Saved data entries
Start of Block

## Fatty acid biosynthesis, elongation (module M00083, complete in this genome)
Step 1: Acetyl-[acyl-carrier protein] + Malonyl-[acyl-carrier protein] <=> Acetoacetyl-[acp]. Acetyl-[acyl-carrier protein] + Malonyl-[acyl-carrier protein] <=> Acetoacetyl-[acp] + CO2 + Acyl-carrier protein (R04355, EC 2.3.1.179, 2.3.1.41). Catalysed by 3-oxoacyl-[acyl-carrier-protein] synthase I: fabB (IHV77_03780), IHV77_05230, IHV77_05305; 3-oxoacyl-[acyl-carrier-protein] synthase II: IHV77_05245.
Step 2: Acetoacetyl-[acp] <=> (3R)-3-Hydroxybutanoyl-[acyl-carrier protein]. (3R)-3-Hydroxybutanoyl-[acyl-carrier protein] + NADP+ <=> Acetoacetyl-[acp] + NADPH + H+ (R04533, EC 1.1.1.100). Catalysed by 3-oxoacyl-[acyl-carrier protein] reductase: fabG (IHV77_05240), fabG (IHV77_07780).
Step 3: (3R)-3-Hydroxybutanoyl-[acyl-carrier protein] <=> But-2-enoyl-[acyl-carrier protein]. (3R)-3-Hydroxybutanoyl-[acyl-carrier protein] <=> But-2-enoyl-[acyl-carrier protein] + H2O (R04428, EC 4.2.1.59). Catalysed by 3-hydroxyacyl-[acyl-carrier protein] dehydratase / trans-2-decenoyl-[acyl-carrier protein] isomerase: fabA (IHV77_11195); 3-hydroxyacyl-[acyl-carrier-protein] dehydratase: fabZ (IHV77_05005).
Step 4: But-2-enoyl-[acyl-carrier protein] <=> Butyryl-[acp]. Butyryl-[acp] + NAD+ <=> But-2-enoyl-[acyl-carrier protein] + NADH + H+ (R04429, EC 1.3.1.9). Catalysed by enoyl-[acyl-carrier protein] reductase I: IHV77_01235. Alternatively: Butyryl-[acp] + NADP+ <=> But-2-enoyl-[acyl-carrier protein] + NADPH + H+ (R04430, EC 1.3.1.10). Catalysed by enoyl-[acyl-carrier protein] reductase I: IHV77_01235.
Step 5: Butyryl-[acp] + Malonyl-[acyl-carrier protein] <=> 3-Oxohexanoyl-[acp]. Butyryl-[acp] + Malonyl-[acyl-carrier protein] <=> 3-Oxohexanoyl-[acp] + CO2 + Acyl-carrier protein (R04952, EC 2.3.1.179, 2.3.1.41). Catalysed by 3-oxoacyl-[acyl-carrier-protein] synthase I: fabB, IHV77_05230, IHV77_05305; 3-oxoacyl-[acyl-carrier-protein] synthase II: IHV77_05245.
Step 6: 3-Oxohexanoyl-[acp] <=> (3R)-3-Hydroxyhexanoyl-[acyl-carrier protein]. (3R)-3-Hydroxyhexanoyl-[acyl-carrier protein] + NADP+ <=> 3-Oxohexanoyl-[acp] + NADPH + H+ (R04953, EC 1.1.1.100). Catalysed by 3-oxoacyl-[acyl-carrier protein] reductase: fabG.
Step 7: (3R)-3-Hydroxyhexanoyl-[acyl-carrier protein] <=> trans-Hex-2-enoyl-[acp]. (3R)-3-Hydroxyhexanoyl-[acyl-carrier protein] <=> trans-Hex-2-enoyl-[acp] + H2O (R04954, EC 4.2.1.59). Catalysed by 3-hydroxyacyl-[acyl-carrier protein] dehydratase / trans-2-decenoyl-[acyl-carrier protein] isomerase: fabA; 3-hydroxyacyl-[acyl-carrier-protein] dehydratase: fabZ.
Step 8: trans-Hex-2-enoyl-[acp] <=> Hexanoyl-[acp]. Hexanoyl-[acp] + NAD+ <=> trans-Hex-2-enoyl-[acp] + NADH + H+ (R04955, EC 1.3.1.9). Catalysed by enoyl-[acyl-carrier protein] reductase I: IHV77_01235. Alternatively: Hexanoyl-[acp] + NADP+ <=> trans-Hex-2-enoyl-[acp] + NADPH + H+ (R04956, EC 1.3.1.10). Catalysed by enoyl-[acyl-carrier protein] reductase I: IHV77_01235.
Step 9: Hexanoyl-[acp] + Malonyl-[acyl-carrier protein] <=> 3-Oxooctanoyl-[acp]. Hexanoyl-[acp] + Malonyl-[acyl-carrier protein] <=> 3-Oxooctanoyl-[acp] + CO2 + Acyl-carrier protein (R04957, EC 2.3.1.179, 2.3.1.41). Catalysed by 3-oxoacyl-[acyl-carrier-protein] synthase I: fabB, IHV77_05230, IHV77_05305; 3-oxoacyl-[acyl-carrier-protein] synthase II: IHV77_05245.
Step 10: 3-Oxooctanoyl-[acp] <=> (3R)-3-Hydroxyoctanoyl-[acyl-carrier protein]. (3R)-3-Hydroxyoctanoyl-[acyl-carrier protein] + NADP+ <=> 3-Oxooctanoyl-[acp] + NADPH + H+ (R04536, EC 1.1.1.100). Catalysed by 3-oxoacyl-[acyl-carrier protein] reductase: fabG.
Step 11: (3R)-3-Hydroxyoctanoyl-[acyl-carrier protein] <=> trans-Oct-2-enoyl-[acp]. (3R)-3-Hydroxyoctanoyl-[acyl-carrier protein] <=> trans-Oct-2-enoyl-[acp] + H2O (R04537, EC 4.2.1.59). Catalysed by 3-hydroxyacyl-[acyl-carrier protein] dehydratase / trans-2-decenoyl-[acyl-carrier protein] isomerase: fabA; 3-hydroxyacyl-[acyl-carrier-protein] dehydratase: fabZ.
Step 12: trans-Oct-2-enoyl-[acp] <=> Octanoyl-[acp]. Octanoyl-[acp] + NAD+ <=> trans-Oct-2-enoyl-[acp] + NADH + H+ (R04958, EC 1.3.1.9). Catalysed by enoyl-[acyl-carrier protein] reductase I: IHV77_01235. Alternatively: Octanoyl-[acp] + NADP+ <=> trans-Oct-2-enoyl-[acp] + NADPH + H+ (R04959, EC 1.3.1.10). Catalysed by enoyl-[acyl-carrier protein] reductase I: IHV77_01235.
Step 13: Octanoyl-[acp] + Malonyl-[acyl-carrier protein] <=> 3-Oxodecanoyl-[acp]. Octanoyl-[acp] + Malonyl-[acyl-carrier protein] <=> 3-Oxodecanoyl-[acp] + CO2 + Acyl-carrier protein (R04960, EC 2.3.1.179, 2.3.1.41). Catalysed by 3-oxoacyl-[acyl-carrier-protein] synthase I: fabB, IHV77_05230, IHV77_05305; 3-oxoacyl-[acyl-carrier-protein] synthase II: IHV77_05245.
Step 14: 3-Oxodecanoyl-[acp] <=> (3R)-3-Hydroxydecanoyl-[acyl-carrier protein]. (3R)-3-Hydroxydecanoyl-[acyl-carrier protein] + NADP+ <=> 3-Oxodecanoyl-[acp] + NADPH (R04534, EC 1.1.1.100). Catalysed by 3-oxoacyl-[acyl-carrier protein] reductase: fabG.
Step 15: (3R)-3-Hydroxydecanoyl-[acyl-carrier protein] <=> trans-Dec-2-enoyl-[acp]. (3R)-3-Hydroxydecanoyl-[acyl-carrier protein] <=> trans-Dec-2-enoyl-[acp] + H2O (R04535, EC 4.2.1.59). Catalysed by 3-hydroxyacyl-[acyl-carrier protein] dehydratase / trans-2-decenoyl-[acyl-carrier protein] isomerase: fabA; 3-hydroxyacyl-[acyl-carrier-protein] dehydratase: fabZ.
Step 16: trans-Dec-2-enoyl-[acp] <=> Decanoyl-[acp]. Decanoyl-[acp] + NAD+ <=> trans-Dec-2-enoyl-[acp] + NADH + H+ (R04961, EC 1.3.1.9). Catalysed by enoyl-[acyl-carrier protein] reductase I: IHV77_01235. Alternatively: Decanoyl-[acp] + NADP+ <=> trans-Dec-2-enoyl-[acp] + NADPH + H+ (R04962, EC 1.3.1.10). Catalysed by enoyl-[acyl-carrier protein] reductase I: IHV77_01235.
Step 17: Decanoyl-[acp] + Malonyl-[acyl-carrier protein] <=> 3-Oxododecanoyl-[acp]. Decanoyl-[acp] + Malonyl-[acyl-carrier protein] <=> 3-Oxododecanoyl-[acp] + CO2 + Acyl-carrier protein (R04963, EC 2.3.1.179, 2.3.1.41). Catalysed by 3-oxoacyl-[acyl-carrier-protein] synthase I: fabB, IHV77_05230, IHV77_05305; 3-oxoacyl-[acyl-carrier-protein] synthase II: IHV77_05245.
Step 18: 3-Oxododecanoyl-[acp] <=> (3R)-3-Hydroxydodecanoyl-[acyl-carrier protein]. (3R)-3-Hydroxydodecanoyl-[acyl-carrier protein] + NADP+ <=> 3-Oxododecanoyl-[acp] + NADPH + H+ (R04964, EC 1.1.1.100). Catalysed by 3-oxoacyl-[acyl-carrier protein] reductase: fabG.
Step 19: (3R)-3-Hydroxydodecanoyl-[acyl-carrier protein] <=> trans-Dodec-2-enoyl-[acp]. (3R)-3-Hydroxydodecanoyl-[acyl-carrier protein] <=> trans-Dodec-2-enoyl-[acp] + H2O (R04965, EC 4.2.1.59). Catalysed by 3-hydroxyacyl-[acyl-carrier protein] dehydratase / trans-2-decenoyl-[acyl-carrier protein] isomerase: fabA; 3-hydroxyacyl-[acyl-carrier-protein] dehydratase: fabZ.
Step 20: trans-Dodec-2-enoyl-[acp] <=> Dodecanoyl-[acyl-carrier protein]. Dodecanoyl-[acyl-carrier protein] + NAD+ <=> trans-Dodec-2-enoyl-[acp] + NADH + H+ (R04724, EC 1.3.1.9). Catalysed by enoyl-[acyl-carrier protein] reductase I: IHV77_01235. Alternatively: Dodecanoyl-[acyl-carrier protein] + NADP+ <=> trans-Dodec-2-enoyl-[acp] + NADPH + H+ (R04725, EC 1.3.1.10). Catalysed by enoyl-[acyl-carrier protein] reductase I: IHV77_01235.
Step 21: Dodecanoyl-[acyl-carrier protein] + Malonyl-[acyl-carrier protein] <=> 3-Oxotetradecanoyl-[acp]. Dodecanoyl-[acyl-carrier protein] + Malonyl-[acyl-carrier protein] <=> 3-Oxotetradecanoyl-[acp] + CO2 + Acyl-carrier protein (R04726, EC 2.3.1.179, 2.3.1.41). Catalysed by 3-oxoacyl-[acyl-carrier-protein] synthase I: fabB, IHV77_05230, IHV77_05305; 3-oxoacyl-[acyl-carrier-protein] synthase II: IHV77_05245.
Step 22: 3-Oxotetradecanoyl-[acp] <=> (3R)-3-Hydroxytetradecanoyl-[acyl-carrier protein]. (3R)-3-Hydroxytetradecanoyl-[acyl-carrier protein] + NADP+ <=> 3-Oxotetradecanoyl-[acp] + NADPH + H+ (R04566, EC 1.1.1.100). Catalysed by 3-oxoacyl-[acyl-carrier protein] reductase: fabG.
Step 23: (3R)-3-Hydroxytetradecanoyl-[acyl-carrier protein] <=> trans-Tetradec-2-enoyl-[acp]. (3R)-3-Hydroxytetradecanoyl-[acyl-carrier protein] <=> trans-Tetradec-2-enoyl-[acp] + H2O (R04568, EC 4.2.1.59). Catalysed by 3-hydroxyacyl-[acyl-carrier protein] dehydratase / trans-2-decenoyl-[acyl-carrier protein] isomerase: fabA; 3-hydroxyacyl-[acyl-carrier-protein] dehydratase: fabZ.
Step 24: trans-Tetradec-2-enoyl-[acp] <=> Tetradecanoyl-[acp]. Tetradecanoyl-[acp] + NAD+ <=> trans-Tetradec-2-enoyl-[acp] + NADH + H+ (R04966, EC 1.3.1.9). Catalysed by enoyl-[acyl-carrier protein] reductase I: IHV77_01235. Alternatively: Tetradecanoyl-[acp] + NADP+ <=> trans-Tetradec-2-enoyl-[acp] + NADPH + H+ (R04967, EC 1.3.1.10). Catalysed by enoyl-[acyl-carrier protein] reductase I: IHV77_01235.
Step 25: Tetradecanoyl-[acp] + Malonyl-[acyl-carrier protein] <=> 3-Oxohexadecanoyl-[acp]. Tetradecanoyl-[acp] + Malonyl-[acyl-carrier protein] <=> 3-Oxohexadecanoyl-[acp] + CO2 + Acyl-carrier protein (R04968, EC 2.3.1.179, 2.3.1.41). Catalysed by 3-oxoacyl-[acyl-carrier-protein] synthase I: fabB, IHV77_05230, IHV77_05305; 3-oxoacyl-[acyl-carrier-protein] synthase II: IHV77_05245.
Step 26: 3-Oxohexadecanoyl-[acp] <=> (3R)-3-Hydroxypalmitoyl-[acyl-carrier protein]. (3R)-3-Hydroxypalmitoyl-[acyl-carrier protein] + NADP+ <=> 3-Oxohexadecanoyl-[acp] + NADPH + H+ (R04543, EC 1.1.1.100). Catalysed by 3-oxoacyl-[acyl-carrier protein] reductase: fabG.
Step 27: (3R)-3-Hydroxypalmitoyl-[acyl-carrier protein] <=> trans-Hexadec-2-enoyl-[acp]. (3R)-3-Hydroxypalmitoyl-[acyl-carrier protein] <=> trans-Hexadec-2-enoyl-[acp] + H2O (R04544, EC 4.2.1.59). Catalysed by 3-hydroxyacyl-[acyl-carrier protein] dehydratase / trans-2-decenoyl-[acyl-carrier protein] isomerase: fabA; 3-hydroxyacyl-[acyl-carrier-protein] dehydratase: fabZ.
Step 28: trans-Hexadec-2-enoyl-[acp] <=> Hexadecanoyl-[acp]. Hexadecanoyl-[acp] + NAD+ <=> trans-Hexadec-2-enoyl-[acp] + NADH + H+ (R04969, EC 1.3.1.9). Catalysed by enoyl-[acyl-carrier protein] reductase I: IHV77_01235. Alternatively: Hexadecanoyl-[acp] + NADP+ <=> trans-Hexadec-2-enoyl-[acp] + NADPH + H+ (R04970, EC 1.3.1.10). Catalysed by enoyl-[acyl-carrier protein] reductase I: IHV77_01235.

End of Block

Aim of the exercise: The answer is to be a bare number, showing how many lines of the records contain "Oxohexanoyl".

Task result: 2